Subtracting pk from above statement we get −
* pk + 1 − pk = 2dy((xk+1) − xk) − 2dx((yk+1) − yk)
But, xk+1 is the same as (xk) + 1. Hence −
* pk + 1 = pk + 2dy − 2dx((yk+1) − yk)
Where, (Yk+1) – Yk is either 0 or 1 depending on the sign of Pk.

• The first decision parameter p0 is evaluated at (x0, y0) is given as −
* p0 = 2dy − dx

Similarly,

• For slope(m) > 1 && slope(m) = 1 :
• Decesion parameter -
• pk + 1 = pk + 2dx − 2dy((xk+1) − xk)
• The first decision parameter p0 is evaluated at (x0,y0) is given as −
• p0 = 2dx − dy

### Pseudocode

• Step 1 : Except the two end points of Line from User.
• Step 2 : Calculate the slope(m) of the required Line.
• Step 3 : Identify the value of slope(m).
• Step 3.1 : If slope(m) is Less than 1 i.e: m < 1
* Step 3.1.1 : Calculate the constants dx, dy, 2dy, and (2dy – 2dx) and get the first value for the decision parameter as -
* p0 = 2dy − dx
* Step 3.1.2 : At each Xk along the line, starting at k = 0, perform the following test −
* If pk < 0, the next point to plot is (xk + 1,yk) and
pk+1 = pk + 2dy
else
* plot (xk,yk + 1)
* pk+1 = pk + 2dy − 2dx
* Step 3.1.3 : Repeat step 4(dx - 1) times.

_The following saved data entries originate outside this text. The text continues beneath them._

Folate biosynthesis in an organism or community that the file does not name
Subsystem of P3_G12 (Mvgnu/glyclact), a genome-scale metabolic model of an organism or community that the file does not name. It holds 3 reactions and 1 gene.
The model file names no subsystems; reactions are grouped by the subsystem or pathway that their identifiers have in BiGG, VMH, KEGG or MetaCyc.

1. DACL
   4-aminobenzoate-glutamate + H2O + H+ ⇌ 4-Aminobenzoate + D-Glutamate  (cytosol)

2. Dihydroneopterin aldolase
   Dihydroneopterin → 2 Amino 4 hydroxy 6 hydroxymethyl 7 8 dihydropteridine + Glycolaldehyde  (cytosol)
   Genes: LHLLFIHP_02016
   MetaNetX MNXR138235

3. 5,6,7,8-Tetrahydrofolate:NADP+ oxidoreductase, EC 1.5.1.3
   Folate + 2 H+ + 2 NADPH → 2 NADP+ + 5,6,7,8-Tetrahydrofolate  (cytosol)
   KEGG R00940; MetaNetX MNXR104810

• Step 3.2 : If slope(m) is greater than or equal to 1 i.e: m >= 1
* Step 3.2.1 : Calculate the constants dx, dy, 2dy, and (2dy – 2dx) and get the first value for the decision parameter as -
* p0 = 2dx − dy
* Step 3.2.2 : At each Yk along the line, starting at k = 0, perform the following test −
* If pk < 0, the next point to plot is (xk,yk + 1) and
pk+1 = pk + 2dx
else
* plot (xk + 1,yk)
* pk+1 = pk + 2dx − 2dy
* Step 3.2.3 : Repeat step 4(dy - 1) times.

• Step 3.3 : Exit.

### Implementation


#include <iostream>

class BresenhamLineDrawingAlgorithm
{

public:
void bresenhamLineDrawing() const;

void getCoordinates();

private:
int x1_, x2_, y1_, y2_;

};

void BresenhamLineDrawingAlgorithm::bresenhamLineDrawing() const
{
//calculating range for line between start and end point
int dx = X2 - X1;
int dy = Y2 - Y1;

int x = X1;
int y = Y1;

//this is the case when slope(m) < 1
if(abs(dx) > abs(dy))
{
putpixel(x,y,GREEN);    //this putpixel is for very first pixel of the line
int pk = (2 * abs(dy)) - abs(dx);

for(int i = 0; i < abs(dx) ; i++)
{
x = x + 1;
if(pk < 0)
pk = pk + (2 * abs(dy));
else
{
y = y + 1;
pk = pk + (2 * abs(dy)) - (2 * abs(dx));
}
putpixel(x,y,GREEN);
delay(10);
}
delay(30);
}
else
{
//this is the case when slope is greater than or equal to 1  i.e: m>=1
putpixel(x,y,GREEN);    //this putpixel is for very first pixel of the line
int pk = (2 * abs(dx)) - abs(dy);

for(int i = 0; i < abs(dy) ; i++)
{
y = y + 1;
if(pk < 0)
pk = pk + (2 * abs(dx));
else
{
x = x + 1;
pk = pk + (2 * abs(dx)) - (2 *abs(dy));
}

putpixel(x,y,GREEN);    // display pixel at coordinate (x, y)
delay(10);
}

delay(30);
}
}

void BresenhamLineDrawingAlgorithm::getCoordinates()
{
std::cout << "\nEnter the First Coordinate ";
std::cout << "\nEnter X1 : ";
std::cin >> x1_;
std::cout << "\nEnter Y1 : ";
std::cin >> y1_;
std::cout << "\nEnter the Second Coordinate ";
std::cout << "\nEnter X2 : ";
std::cin >> x2_;
std::cout << "\nEnter Y2 : ";
std::cin >> y2_;

}

int main()
{
BresenhamLineDrawingAlgorithm b;
b.getCoordinates();
int gd=DETECT,gm;
initgraph(&gd,&gm,NULL);
b.bresenhamLineDrawing();

}


#### Which line drawing algorithm is faster ?

Bresenham
DDA

• Use of only Addition and Substraction unlike heavy operations in DDA like Multiplication and Division which require special math co-processor to get good performance.

• No required of additional hardware in Bresenham Line Drawing Algorithm.

• No need of floor or ceil function for displayn in Bresenham Line Drawing Algorithm.

### Complexity

The time and space complexity of Bresenham Line Drawing Algorithm are:

• Worst case time complexity: Θ(n)
• Average case time complexity: Θ(n)
• Best case time complexity: Θ(n)
• Space complexity: Θ(1)

where N is the number of intermediate point between end and start points.